Le chiendent

C'est le premier roman (1933) de l'écrivain français Raymond QUENEAU (1903-1976).

Ce coup d'essai et de maître éclaire l’œuvre postérieure, où pour une part non négligeable notre langue se refait, et se refaisant, perdure. On ne peut pas résumer ce roman comme on le pourrait d'un argument, d'une anecdote. Il se tisse et figure en effet dans des significations nombreuses, par là s'imposant comme un carrefour nouveau. Néanmoins, voici la description qu'en propose le prière d'insérer, qui est de la main de l'auteur.

Au début, les personnages, qui étaient immergés dans le chaos et la nuit, prennent forme çà et là en divers points de la banlieue parisienne. Une série d'incidents catastrophiques les réunit peu à peu autour d'une porte énigmatique, que se refuse à vendre un brocanteur sordide. Avec l'aide de son neveu, un enfant à l'oreille trop prompte, Mme Cloche, la sage-femme, se lance à la poursuite d'un trésor, à l'existence duquel tout le monde finit par croire. Incidents et accidents se multiplient. Il y a des blessés et des morts. Le trésor se dissipe en fumée. Finalement, une guerre éclate : une guerre avec les Étrusques, s'il vous plaît. Et bien des années plus tard, on retrouve Mme Cloche devenue reine. Comment tout cela peut-il finir ? C'est bien simple, cela ne finit pas et tout recommence, aussi lugubre et dérisoire qu'à la première page, à peu de chose près. Car peut-on espérer que Mme Cloche ne se laissera pas de nouveau tromper par sa puissance d'illusion ?

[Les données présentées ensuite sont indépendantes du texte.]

AGORA 1.03 Phascolarctobacterium succinatutens YIT 12067: Glutathione metabolism
Organism: Phascolarctobacterium succinatutens YIT 12067
4 reactions and 7 genes.

1. (5-Glutamyl)-peptide:amino-acid 5-glutamyltransferase (5GLUP5T1)
   L-3-Cyanoalanine + L-glutamate(1-) + H+ ⇌ gamma-Glutamyl-beta-cyanoalanine + H2O  (cytosol)
   Genes: 626939.3.peg.1595 or 626939.3.peg.712

2. (5-Glutamyl)-peptide:amino-acid 5-glutamyltransferase (5GLUP5T2)
   L-3-Cyanoalanine + L-glutamate(1-) + 2 H+ → gamma-Glutamyl-3-aminopropiononitrile + CO2 + H2O  (cytosol)
   Genes: 626939.3.peg.1595 or 626939.3.peg.712

3. Alanyl Aminopeptidase (Cys-Gly) (AMPTASECG), EC 3.4.11.1, 3.4.11.2, 3.4.11.23
   L-cysteinylglycine + H2O → L-cysteine + Glycine  (cytosol)
   Genes: (626939.3.peg.1273 and 626939.3.peg.71) or 626939.3.peg.1559 or 626939.3.peg.636 or 626939.3.peg.730

4. Gamma-glutamyltransferase (GGTA)
   L-cysteinylglycine + L-glutamate(1-) → Reduced glutathione + H2O  (cytosol)
   Genes: 626939.3.peg.1595 or 626939.3.peg.712
Pathway: Arachidonic acid metabolism - Sphingopyxis sp. EG6
KEGG pathway speg00590
Organism: Sphingopyxis sp. EG6 (Prokaryotes > Bacteria > Alphaproteobacteria > Sphingopyxis)
Only part of this genome's gene assignments is listed here.
Class: Metabolism > Lipid metabolism

Reactions
* Phosphatidylcholine <=> Arachidonate. Phosphatidylcholine + H2O <=> 1-Acyl-sn-glycero-3-phosphocholine + Arachidonate (R01317, EC 3.1.1.4). Catalysed by TAG lipase / steryl ester hydrolase / phospholipase A2 / LPA acyltransferase: SPYCW_2697.
* Arachidonate => 15(S)-HPETE. Arachidonate + Oxygen <=> 15(S)-HPETE (R01593, EC 1.13.11.33). Catalysed by arachidonate 15-lipoxygenase: SPYCW_0414.
- Hydrogen carbonate [cytosol] + Glutathione [cytosol] + Ursodeoxycholic acid [extracellular space] → Hydrogen carbonate [extracellular space] + Glutathione [extracellular space] + Ursodeoxycholic acid [cytosol]. Resistance-Nodulation-Cell Division (Rnd) Tcdb:2.A.60.1.14, encoded by SLCO1A2. MetaNetX MNXR106043.
- Hydrogen carbonate [cytosol] + Glutathione [cytosol] + Tauroursodeoxycholate [extracellular space] → Hydrogen carbonate [extracellular space] + Glutathione [extracellular space] + Tauroursodeoxycholate [cytosol]. Resistance-Nodulation-Cell Division (Rnd) Tcdb:2.A.60.1.14, encoded by SLCO1A2. MetaNetX MNXR106044.
- Hydrogen carbonate [cytosol] + Glutathione [cytosol] + Glycoursodeoxycholic acid [extracellular space] → Hydrogen carbonate [extracellular space] + Glutathione [extracellular space] + Glycoursodeoxycholic acid [cytosol]. Resistance-Nodulation-Cell Division (Rnd) Tcdb:2.A.60.1.14, encoded by SLCO1A2. MetaNetX MNXR106045.
- Hydrogen carbonate [cytosol] + "1-(S-Glutathionyl)-2,4-Dinitrobenzene" [cytosol] + Lithocholic acid [extracellular space] → Hydrogen carbonate [extracellular space] + "1-(S-Glutathionyl)-2,4-Dinitrobenzene" [extracellular space] + Lithocholic acid [cytosol]. Resistance-Nodulation-Cell Division (Rnd) Tcdb:2.A.60.1.14, encoded by SLCO1A2. MetaNetX MNXR106064.
- Hydrogen carbonate [cytosol] + Lithocholyltaurine [extracellular space] + Glutathionyl-Leuc4 [cytosol] → Hydrogen carbonate [extracellular space] + Lithocholyltaurine [cytosol] + Glutathionyl-Leuc4 [extracellular space]. Resistance-Nodulation-Cell Division (Rnd) Tcdb:2.A.60.1.14, encoded by SLCO1A2. MetaNetX MNXR106066.
- Hydrogen carbonate [cytosol] + Lithocholyltaurine [extracellular space] + "1-(S-Glutathionyl)-2,4-Dinitrobenzene" [cytosol] → Hydrogen carbonate [extracellular space] + Lithocholyltaurine [cytosol] + "1-(S-Glutathionyl)-2,4-Dinitrobenzene" [extracellular space]. Resistance-Nodulation-Cell Division (Rnd) Tcdb:2.A.60.1.14, encoded by SLCO1A2. MetaNetX MNXR106067.
- Hydrogen carbonate [cytosol] + Lithocholic acid glycine conjugate [extracellular space] + Glutathionyl-Leuc4 [cytosol] → Hydrogen carbonate [extracellular space] + Lithocholic acid glycine conjugate [cytosol] + Glutathionyl-Leuc4 [extracellular space]. Resistance-Nodulation-Cell Division (Rnd) Tcdb:2.A.60.1.14, encoded by SLCO1A2. MetaNetX MNXR106069.
- Hydrogen carbonate [cytosol] + Lithocholic acid glycine conjugate [extracellular space] + "1-(S-Glutathionyl)-2,4-Dinitrobenzene" [cytosol] → Hydrogen carbonate [extracellular space] + Lithocholic acid glycine conjugate [cytosol] + "1-(S-Glutathionyl)-2,4-Dinitrobenzene" [extracellular space]. Resistance-Nodulation-Cell Division (Rnd) Tcdb:2.A.60.1.14, encoded by SLCO1A2. MetaNetX MNXR106070.
- Hydrogen carbonate [cytosol] + Glutathionyl-Leuc4 [cytosol] + Ursodeoxycholic acid [extracellular space] → Hydrogen carbonate [extracellular space] + Glutathionyl-Leuc4 [extracellular space] + Ursodeoxycholic acid [cytosol]. Resistance-Nodulation-Cell Division (Rnd) Tcdb:2.A.60.1.14, encoded by SLCO1A2. MetaNetX MNXR106072.
- Hydrogen carbonate [cytosol] + "1-(S-Glutathionyl)-2,4-Dinitrobenzene" [cytosol] + Ursodeoxycholic acid [extracellular space] → Hydrogen carbonate [extracellular space] + "1-(S-Glutathionyl)-2,4-Dinitrobenzene" [extracellular space] + Ursodeoxycholic acid [cytosol]. Resistance-Nodulation-Cell Division (Rnd) Tcdb:2.A.60.1.14, encoded by SLCO1A2. MetaNetX MNXR106073.
- Hydrogen carbonate [cytosol] + Tauroursodeoxycholate [extracellular space] + Glutathionyl-Leuc4 [cytosol] → Hydrogen carbonate [extracellular space] + Tauroursodeoxycholate [cytosol] + Glutathionyl-Leuc4 [extracellular space]. Resistance-Nodulation-Cell Division (Rnd) Tcdb:2.A.60.1.14, encoded by SLCO1A2. MetaNetX MNXR106075.
- Hydrogen carbonate [cytosol] + Tauroursodeoxycholate [extracellular space] + "1-(S-Glutathionyl)-2,4-Dinitrobenzene" [cytosol] → Hydrogen carbonate [extracellular space] + Tauroursodeoxycholate [cytosol] + "1-(S-Glutathionyl)-2,4-Dinitrobenzene" [extracellular space]. Resistance-Nodulation-Cell Division (Rnd) Tcdb:2.A.60.1.14, encoded by SLCO1A2. MetaNetX MNXR106076.
- Hydrogen carbonate [cytosol] + Glycoursodeoxycholic acid [extracellular space] + Glutathionyl-Leuc4 [cytosol] → Hydrogen carbonate [extracellular space] + Glycoursodeoxycholic acid [cytosol] + Glutathionyl-Leuc4 [extracellular space]. Resistance-Nodulation-Cell Division (Rnd) Tcdb:2.A.60.1.14, encoded by SLCO1A2. MetaNetX MNXR106078.
- Hydrogen carbonate [cytosol] + Glycoursodeoxycholic acid [extracellular space] + "1-(S-Glutathionyl)-2,4-Dinitrobenzene" [cytosol] → Hydrogen carbonate [extracellular space] + Glycoursodeoxycholic acid [cytosol] + "1-(S-Glutathionyl)-2,4-Dinitrobenzene" [extracellular space]. Resistance-Nodulation-Cell Division (Rnd) Tcdb:2.A.60.1.14, encoded by SLCO1A2. MetaNetX MNXR106079.
- Hydrogen carbonate [cytosol] + Glutathionyl-Leuc4 [cytosol] + Sulfolithocholylglycine [extracellular space] → Hydrogen carbonate [extracellular space] + Glutathionyl-Leuc4 [extracellular space] + Sulfolithocholylglycine [cytosol]. Resistance-Nodulation-Cell Division (Rnd) Tcdb:2.A.60.1.14, encoded by SLCO1A2. MetaNetX MNXR106081.
- Hydrogen carbonate [cytosol] + "1-(S-Glutathionyl)-2,4-Dinitrobenzene" [cytosol] + Sulfolithocholylglycine [extracellular space] → Hydrogen carbonate [extracellular space] + "1-(S-Glutathionyl)-2,4-Dinitrobenzene" [extracellular space] + Sulfolithocholylglycine [cytosol]. Resistance-Nodulation-Cell Division (Rnd) Tcdb:2.A.60.1.14, encoded by SLCO1A2. MetaNetX MNXR106082.
- Hydrogen carbonate [cytosol] + Glutathionyl-Leuc4 [cytosol] + Taurolithocholic acid 3-sulfate [extracellular space] → Hydrogen carbonate [extracellular space] + Glutathionyl-Leuc4 [extracellular space] + Taurolithocholic acid 3-sulfate [cytosol]. Resistance-Nodulation-Cell Division (Rnd) Tcdb:2.A.60.1.14, encoded by SLCO1A2. MetaNetX MNXR106084.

Le sens global de l'œuvre, pour autant que l'auteur y dise sa pensée centrale sur la vie des humains, n'est pas tant compliqué. L'auteur lui-même l'a indiqué dans une courte phrase de sa présentation : « Le trésor se dissipe en fumée ». C'est d'une quête du graal qu'il s'agit, mais quel ? Il n'y a pas de graal, nul trésor. Les humains meurent, ayant peu compris ce qui leur était arrivé (pas mal de malheurs tout de même). Nulle rédemption. Ainsi pensait Queneau, en l'an trentième de son âge. Ainsi pense-t-il toujours, certes ; mais une acceptation s'est accomplie, et l'humour manifesté dès le Chiendent éclairera des aventures moins explicitement condamnées. L'importance du Chiendent n'est pas cependant dans une négation, mais dans l'envers de cette négation : dans l'existence même du livre ; dans sa construction. Car l'auteur peut bien et tant qu'il peut nier l'existence d'un bonheur humain, il accomplit une œuvre tout de même, donc un travail (« le travail est bien le seul bonheur des humains » écrira-t-il plus tard) : cette œuvre même, dans le calme de la littérature, préserve par ambiguïté peut-être, mais enfin préserve quelque chose de surprenant, qui est beau. Ainsi, le Chiendent est une affirmation de l'art littéraire. Cette affirmation dans un premier roman se comprend mieux selon son explication biographique. Celle-ci, Queneau l'a donnée, à la fin de la décade qui lui fut consacrée à Cerisy-la-Salle (le texte fut publié ensuite dans un numéro spécial de Temps mêlés) : « Quand je me suis séparé du mouvement surréaliste (…) à ce moment-là, j'étais quelqu'un de perdu, puisque j'étais en face d'une négation totale ; il n'y avait plus ni littérature, ni l'anti-littérature qu'était le surréalisme. Alors qu'est-ce que je pouvais faire à ce moment-là ? Naturellement je pouvais ne rien faire : c'est ce que j'ai fait : je n'ai rien fait ; ou plutôt, c'est à ce moment-là que j'ai fait des pictogrammes (…) Par la suite, sans doute qu'on est poussé… Il y a la nécessité de faire quelque chose… sans doute j'avais le virus de l'écriture… y a rien à faire contre ça, et j'ai écrit, alors ensuite j'ai écrit, j'ai écrit, j'ai écrit… le Chiendent. »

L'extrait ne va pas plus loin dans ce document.